When the line containing "H2O + FAD ->" appears in the entries below, begin printing there and stop after the line containing "H2O + UDP-glucose"; print each of those lines exactly and no other line.

Data entries
|---|
tunicamycin biosynthesis in an organism or community that the file does not name
Subsystem of miBC2022_Pumilibacter_muris_CLA_AA_M08-draft (thh32/MiMiC2), a genome-scale metabolic model of an organism or community that the file does not name. It holds 15 reactions and 1 gene.

1. NAD+ phosphohydrolase (rxn00076_c0), EC 3.6.1.23, 3.6.1.9, 3.6.1.19
   H2O + NAD -> 2 H+ + AMP + Nicotinamide ribonucleotide  (cytosol)
   Genes: NODE_11_length_57146_cov_369.013037_22673_23959

2. FAD nucleotidohydrolase (rxn00121_c0), EC 3.6.1.23, 3.6.1.9, 3.6.1.19
   H2O + FAD -> 2 H+ + AMP + FMN  (cytosol)
   Genes: NODE_11_length_57146_cov_369.013037_22673_23959

3. UDP-glucose glucophosphohydrolase (rxn00212_c0), EC 3.6.1.23, 3.6.1.9, 3.6.1.19
   H2O + UDP-glucose -> 2 H+ + UMP + Glucose-1-phosphate  (cytosol)
   Genes: NODE_11_length_57146_cov_369.013037_22673_23959

4. GTP diphosphohydrolase (diphosphate-forming) (rxn00301_c0), EC 3.6.1.23, 3.6.1.9, 3.6.1.19
   H2O + GTP -> 2 H+ + PPi + GMP  (cytosol)
   Genes: NODE_11_length_57146_cov_369.013037_22673_23959

5. 3'-phosphoadenylyl-sulfate sulfohydrolase (rxn00359_c0), EC 3.6.1.23, 3.6.1.9, 3.6.1.19
   H2O + 3-phosphoadenylylsulfate -> 2 H+ + Adenosine 3-5-bisphosphate + Sulfate  (cytosol)
   Genes: NODE_11_length_57146_cov_369.013037_22673_23959

6. Uridine triphosphate pyrophosphohydrolase (rxn00463_c0), EC 3.6.1.23, 3.6.1.9, 3.6.1.19
   H2O + UTP -> 2 H+ + PPi + UMP  (cytosol)
   Genes: NODE_11_length_57146_cov_369.013037_22673_23959

7. Inosine 5'-triphosphate pyrophosphohydrolase (rxn00514_c0), EC 3.6.1.23, 3.6.1.9, 3.6.1.19
   H2O + ITP -> 2 H+ + PPi + IMP  (cytosol)
   Genes: NODE_11_length_57146_cov_369.013037_22673_23959

8. 2'-Deoxyguanosine 5'-triphosphate diphosphohydrolase (rxn01351_c0), EC 3.6.1.23, 3.6.1.9, 3.6.1.19
   H2O + dGTP -> 2 H+ + PPi + dGMP  (cytosol)
   Genes: NODE_11_length_57146_cov_369.013037_22673_23959

9. dUTP nucleotidohydrolase (rxn01519_c0), EC 3.6.1.23, 3.6.1.9, 3.6.1.19
   H2O + dUTP -> 2 H+ + PPi + dUMP  (cytosol)
   Genes: NODE_11_length_57146_cov_369.013037_22673_23959

10. XTP pyrophosphohydrolase (rxn01962_c0), EC 3.6.1.23, 3.6.1.9, 3.6.1.19
   H2O + XTP -> 2 H+ + PPi + XMP  (cytosol)
   Genes: NODE_11_length_57146_cov_369.013037_22673_23959

11. Deamino-NAD+ nucleotidohydrolase (rxn02154_c0), EC 3.6.1.23, 3.6.1.9, 3.6.1.19
   H2O + Deamido-NAD -> 2 H+ + AMP + Nicotinate ribonucleotide  (cytosol)
   Genes: NODE_11_length_57146_cov_369.013037_22673_23959

12. Dephospho-CoA nucleotidohydrolase (rxn02176_c0), EC 3.6.1.23, 3.6.1.9, 3.6.1.19
   H2O + Dephospho-CoA -> 2 H+ + AMP + Phosphopantetheine  (cytosol)
   Genes: NODE_11_length_57146_cov_369.013037_22673_23959

13. 2'-Deoxyinosine-5'-triphosphate pyrophosphohydrolase (rxn02518_c0), EC 3.6.1.23, 3.6.1.9, 3.6.1.19
   H2O + dITP -> 2 H+ + PPi + dIMP  (cytosol)
   Genes: NODE_11_length_57146_cov_369.013037_22673_23959

14. Dinucleotide nucleotidohydrolase (rxn05763_c0), EC 3.6.1.23, 3.6.1.9, 3.6.1.19
   H2O + Dinucleotide -> 2 Mononucleotide  (cytosol)
   Genes: NODE_11_length_57146_cov_369.013037_22673_23959

15. inosine triphosphate pyrophosphatase (rxn11771_c0), EC 3.6.1.23, 3.6.1.9, 3.6.1.19
   H2O + 6-Thioinosine-5'-triphosphate -> H+ + PPi + 6-Thioinosine 5'-monophosphate  (cytosol)
   Genes: NODE_11_length_57146_cov_369.013037_22673_23959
|---|
* [Exercise solution]
   H2O + FAD -> 2 H+ + AMP + FMN  (cytosol)
   Genes: NODE_11_length_57146_cov_369.013037_22673_23959

3. UDP-glucose glucophosphohydrolase (rxn00212_c0), EC 3.6.1.23, 3.6.1.9, 3.6.1.19
   H2O + UDP-glucose -> 2 H+ + UMP + Glucose-1-phosphate  (cytosol)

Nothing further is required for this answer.